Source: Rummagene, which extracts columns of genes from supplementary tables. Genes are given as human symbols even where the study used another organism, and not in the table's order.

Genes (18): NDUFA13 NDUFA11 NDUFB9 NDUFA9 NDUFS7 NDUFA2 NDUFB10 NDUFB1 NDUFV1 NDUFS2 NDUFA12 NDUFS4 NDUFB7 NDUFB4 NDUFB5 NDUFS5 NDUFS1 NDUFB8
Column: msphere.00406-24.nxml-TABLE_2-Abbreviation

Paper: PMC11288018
+ + + +
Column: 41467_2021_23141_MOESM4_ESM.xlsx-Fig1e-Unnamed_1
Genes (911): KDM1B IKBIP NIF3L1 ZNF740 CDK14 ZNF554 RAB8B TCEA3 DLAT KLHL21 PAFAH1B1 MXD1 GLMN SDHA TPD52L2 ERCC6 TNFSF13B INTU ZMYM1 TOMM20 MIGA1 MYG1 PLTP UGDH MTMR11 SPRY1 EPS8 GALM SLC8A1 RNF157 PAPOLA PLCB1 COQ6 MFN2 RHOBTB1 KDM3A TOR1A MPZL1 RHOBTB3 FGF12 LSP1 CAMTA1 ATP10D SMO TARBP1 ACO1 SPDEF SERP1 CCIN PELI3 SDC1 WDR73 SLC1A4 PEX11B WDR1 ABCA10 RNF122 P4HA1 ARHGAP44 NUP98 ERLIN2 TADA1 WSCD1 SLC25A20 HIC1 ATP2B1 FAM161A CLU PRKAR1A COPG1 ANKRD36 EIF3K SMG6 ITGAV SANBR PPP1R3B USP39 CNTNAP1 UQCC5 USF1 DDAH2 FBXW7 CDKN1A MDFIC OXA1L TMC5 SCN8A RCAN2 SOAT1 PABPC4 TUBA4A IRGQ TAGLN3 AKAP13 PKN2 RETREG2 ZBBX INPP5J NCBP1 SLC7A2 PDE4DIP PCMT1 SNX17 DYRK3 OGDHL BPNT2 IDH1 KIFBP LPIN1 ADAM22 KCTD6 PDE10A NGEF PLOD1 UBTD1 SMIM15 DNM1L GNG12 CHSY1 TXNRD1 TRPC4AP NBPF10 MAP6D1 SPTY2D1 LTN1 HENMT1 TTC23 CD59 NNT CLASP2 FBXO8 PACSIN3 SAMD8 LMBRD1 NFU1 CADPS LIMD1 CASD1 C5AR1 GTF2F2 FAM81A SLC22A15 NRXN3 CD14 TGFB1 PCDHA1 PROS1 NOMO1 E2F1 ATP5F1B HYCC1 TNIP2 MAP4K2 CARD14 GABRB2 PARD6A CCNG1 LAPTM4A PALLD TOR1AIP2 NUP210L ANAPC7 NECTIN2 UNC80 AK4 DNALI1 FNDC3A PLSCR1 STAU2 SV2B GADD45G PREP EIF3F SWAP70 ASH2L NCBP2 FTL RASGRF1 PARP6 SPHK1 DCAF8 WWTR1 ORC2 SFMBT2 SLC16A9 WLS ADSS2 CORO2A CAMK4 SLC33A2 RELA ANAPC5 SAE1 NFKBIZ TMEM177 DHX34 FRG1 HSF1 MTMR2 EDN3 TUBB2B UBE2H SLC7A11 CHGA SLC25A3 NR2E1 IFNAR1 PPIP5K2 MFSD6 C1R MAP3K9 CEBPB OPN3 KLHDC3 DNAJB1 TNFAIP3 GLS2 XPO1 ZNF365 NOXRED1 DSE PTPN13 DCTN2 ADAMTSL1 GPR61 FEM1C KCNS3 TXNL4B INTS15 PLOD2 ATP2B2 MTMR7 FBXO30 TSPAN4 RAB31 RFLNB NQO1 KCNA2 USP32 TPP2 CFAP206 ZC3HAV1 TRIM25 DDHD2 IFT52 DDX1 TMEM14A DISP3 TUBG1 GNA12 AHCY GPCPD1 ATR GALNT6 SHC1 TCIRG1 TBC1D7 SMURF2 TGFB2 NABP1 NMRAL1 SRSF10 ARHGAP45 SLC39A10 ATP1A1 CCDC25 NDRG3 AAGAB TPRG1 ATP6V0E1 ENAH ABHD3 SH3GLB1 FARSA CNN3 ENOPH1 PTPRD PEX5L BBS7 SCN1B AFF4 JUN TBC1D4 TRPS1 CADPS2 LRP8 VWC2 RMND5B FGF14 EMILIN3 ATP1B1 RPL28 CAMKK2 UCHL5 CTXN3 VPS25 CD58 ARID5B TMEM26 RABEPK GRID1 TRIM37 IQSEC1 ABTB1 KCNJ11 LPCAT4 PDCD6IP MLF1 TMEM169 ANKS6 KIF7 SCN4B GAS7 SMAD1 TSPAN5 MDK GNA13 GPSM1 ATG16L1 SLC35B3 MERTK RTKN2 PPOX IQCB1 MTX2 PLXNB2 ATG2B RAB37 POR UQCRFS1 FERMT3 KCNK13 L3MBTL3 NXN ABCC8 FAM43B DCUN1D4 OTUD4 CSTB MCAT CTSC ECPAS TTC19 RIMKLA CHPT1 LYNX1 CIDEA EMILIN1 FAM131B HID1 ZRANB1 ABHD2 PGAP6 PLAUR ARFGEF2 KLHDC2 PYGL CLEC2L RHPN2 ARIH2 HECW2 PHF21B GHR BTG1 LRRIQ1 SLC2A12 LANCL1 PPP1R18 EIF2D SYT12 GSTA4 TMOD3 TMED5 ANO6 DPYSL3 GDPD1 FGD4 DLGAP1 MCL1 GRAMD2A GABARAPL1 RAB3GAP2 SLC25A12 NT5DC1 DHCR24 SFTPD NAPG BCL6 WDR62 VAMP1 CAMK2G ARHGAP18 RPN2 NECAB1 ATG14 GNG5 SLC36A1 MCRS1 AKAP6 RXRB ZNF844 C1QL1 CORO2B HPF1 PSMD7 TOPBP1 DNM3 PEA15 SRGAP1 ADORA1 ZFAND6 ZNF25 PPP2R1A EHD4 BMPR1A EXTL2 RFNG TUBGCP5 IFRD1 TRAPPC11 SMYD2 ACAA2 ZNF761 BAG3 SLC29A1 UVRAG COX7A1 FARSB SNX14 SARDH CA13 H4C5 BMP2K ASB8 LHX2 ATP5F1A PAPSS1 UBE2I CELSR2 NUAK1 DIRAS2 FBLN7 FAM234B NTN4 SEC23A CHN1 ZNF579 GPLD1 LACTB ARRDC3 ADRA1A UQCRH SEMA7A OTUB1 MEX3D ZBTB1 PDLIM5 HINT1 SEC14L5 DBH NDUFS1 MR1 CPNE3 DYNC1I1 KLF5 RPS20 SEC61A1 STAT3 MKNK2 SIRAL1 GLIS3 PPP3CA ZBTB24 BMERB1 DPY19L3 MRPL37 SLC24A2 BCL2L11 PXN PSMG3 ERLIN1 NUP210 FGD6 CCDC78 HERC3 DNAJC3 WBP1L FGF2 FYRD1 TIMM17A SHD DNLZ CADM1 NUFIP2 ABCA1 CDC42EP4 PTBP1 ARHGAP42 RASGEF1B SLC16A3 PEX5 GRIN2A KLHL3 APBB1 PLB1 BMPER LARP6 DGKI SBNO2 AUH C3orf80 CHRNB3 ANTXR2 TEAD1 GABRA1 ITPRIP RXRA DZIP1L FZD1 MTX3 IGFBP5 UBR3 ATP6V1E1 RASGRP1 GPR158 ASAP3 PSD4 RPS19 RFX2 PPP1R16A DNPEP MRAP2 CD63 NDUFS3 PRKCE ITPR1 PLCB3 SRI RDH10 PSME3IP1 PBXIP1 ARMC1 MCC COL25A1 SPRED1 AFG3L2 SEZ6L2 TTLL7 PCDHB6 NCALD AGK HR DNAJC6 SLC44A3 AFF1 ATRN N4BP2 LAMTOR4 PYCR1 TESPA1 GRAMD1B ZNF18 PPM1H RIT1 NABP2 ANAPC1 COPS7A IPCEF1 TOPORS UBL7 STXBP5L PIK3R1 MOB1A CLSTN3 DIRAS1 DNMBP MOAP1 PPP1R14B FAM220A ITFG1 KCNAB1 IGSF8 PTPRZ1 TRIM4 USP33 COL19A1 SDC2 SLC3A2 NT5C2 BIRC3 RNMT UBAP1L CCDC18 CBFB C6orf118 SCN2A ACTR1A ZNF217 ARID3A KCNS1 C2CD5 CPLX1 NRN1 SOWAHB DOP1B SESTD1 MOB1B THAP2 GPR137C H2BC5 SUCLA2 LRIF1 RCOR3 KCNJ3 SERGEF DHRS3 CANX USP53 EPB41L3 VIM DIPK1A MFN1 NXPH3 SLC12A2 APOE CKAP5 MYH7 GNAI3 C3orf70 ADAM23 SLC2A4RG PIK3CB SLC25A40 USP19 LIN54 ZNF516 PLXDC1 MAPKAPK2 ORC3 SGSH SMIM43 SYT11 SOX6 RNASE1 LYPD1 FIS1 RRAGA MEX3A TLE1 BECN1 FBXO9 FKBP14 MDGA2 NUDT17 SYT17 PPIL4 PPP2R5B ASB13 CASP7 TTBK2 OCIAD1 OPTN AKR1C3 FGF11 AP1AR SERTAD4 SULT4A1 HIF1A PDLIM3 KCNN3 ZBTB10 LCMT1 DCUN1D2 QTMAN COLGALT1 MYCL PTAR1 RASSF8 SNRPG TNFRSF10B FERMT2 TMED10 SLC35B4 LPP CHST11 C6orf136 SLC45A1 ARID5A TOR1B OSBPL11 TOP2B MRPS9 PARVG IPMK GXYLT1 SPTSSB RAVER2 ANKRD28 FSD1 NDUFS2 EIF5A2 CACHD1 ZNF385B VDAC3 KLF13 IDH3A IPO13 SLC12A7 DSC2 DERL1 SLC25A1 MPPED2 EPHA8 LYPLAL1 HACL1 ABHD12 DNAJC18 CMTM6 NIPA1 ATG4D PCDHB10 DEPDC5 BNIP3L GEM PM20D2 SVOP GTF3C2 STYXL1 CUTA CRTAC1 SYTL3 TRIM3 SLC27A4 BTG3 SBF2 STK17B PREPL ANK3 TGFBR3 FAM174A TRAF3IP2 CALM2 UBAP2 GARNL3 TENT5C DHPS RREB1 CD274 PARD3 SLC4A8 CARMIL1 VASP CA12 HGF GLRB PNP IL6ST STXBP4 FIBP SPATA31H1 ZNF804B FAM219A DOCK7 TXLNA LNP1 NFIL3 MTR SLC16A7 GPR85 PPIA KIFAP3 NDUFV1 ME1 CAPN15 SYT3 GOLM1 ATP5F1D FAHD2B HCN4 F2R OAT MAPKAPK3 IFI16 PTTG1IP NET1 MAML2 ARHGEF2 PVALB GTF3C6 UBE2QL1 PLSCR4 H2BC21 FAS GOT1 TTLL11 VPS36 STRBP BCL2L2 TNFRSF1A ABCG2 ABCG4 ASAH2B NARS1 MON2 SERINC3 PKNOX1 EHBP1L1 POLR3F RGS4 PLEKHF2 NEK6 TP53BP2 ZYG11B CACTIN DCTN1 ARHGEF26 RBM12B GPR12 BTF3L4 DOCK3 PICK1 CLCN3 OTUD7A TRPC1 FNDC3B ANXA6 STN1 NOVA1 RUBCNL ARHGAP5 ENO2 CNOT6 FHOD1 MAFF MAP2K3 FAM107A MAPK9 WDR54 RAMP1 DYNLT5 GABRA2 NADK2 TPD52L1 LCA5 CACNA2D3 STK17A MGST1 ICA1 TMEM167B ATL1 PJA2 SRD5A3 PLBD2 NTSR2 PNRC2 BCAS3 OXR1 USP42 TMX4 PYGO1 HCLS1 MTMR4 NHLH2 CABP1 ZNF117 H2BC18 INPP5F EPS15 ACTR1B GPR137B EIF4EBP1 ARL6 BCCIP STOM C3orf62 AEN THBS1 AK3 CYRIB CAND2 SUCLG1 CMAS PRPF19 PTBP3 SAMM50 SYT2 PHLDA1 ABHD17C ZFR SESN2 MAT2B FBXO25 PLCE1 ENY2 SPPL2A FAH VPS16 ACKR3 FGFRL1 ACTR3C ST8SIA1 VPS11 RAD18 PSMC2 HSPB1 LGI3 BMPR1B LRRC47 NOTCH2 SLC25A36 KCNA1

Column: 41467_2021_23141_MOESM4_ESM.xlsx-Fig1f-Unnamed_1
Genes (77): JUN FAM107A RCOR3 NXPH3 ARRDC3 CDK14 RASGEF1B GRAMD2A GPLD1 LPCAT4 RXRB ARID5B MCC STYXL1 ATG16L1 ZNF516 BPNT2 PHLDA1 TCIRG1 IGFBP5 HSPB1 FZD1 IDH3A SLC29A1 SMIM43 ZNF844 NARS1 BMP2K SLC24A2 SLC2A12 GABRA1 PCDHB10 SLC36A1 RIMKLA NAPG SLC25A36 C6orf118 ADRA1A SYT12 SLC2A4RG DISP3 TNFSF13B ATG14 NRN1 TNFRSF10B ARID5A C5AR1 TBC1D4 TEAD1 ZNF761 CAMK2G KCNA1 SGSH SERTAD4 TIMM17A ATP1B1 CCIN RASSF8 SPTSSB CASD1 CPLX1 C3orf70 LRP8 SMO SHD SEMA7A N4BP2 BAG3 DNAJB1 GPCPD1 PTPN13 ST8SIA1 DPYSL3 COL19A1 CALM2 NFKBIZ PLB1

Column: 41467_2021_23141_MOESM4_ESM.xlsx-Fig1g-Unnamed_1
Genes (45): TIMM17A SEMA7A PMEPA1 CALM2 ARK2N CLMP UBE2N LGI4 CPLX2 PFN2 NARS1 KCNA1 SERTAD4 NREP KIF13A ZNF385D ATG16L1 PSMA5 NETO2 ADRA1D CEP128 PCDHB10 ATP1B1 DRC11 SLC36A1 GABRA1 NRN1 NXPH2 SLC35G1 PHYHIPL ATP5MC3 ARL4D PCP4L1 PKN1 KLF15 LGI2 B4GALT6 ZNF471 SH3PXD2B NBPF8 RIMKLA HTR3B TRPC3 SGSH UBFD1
+ + + +
*EXERCISE*: Return a word-for-word copy of the lines above from the one holding "Column: 41467_2021_23141_MOESM4_ESM.xlsx-Fig1g-Unnamed_1" through the one holding "Genes (45): TIMM17A", with both of them included and nothing besides.

*RESPONSE TO THIS EXERCISE*:
Column: 41467_2021_23141_MOESM4_ESM.xlsx-Fig1g-Unnamed_1
Genes (45): TIMM17A SEMA7A PMEPA1 CALM2 ARK2N CLMP UBE2N LGI4 CPLX2 PFN2 NARS1 KCNA1 SERTAD4 NREP KIF13A ZNF385D ATG16L1 PSMA5 NETO2 ADRA1D CEP128 PCDHB10 ATP1B1 DRC11 SLC36A1 GABRA1 NRN1 NXPH2 SLC35G1 PHYHIPL ATP5MC3 ARL4D PCP4L1 PKN1 KLF15 LGI2 B4GALT6 ZNF471 SH3PXD2B NBPF8 RIMKLA HTR3B TRPC3 SGSH UBFD1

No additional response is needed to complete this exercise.